◆ **Your task**
Find the line in the entries below that contains "NUP85, PCBP1, PDAP1". Repeat it exactly, and every line after it through the line that contains "SRSF7, SUPT3H, TBCK".
-- Opening Marker --
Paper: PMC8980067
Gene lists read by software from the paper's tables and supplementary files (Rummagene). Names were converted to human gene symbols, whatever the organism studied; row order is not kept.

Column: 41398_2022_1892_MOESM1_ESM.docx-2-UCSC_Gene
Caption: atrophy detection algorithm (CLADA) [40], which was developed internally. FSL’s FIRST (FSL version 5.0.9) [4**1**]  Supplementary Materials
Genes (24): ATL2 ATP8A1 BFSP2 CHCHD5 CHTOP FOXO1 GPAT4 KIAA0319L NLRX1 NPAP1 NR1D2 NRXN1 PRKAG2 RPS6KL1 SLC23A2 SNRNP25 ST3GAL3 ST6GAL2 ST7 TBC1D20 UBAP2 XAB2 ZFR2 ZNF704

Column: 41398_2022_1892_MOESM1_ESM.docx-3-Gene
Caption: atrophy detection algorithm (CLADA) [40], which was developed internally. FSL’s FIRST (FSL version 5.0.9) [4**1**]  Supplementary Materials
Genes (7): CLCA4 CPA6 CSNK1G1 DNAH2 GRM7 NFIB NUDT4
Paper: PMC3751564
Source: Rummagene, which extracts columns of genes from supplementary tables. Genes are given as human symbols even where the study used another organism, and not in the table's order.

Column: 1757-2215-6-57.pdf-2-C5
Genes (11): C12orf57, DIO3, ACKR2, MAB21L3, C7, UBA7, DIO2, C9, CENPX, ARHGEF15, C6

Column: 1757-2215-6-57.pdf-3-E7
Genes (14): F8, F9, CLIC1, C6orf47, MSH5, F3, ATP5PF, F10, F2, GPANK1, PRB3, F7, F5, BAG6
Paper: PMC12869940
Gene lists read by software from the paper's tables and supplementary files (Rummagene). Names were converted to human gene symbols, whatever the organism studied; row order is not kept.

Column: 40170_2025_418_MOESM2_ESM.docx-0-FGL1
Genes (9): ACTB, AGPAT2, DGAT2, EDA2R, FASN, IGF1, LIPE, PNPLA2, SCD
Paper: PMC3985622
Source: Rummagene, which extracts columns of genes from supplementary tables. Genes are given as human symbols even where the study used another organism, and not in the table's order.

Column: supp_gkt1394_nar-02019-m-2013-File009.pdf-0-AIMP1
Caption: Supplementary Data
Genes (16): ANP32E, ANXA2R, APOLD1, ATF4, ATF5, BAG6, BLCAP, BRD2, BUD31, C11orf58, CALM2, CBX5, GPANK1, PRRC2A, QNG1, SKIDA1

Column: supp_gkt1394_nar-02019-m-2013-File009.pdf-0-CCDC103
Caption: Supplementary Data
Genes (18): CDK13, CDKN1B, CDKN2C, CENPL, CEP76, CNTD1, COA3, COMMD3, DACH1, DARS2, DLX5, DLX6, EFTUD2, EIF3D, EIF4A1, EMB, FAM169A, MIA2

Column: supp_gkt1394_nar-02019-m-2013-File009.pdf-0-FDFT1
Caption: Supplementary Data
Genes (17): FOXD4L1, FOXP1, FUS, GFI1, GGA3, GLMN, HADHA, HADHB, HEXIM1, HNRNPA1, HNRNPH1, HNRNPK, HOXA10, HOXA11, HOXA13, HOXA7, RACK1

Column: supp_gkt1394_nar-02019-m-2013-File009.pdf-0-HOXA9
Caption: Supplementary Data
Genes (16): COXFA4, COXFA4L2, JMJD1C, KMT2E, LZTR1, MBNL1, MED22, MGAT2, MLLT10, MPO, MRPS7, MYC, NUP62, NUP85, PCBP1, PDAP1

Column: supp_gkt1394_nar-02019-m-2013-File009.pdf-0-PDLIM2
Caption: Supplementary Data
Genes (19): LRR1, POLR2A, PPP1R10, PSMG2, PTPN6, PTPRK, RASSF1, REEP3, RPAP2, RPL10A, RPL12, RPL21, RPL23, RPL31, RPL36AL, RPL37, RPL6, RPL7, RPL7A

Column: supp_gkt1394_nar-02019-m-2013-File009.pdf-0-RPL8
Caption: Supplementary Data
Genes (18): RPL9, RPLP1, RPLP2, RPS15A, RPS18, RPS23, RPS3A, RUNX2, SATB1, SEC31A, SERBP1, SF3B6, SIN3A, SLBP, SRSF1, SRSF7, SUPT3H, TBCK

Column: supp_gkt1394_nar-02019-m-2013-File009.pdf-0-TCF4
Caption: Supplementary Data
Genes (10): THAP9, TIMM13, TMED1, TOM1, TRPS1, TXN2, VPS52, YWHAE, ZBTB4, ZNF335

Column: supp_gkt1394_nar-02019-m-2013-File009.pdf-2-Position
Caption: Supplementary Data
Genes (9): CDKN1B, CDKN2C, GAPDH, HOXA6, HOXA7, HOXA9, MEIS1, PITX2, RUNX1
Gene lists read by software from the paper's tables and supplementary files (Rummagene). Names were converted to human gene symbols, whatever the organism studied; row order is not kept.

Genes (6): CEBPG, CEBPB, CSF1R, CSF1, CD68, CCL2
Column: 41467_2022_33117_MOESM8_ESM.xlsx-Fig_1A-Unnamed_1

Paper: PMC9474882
-- Closing Marker --
◆ **Written solution**
Genes (16): COXFA4, COXFA4L2, JMJD1C, KMT2E, LZTR1, MBNL1, MED22, MGAT2, MLLT10, MPO, MRPS7, MYC, NUP62, NUP85, PCBP1, PDAP1

Column: supp_gkt1394_nar-02019-m-2013-File009.pdf-0-PDLIM2
Caption: Supplementary Data
Genes (19): LRR1, POLR2A, PPP1R10, PSMG2, PTPN6, PTPRK, RASSF1, REEP3, RPAP2, RPL10A, RPL12, RPL21, RPL23, RPL31, RPL36AL, RPL37, RPL6, RPL7, RPL7A

Column: supp_gkt1394_nar-02019-m-2013-File009.pdf-0-RPL8
Caption: Supplementary Data
Genes (18): RPL9, RPLP1, RPLP2, RPS15A, RPS18, RPS23, RPS3A, RUNX2, SATB1, SEC31A, SERBP1, SF3B6, SIN3A, SLBP, SRSF1, SRSF7, SUPT3H, TBCK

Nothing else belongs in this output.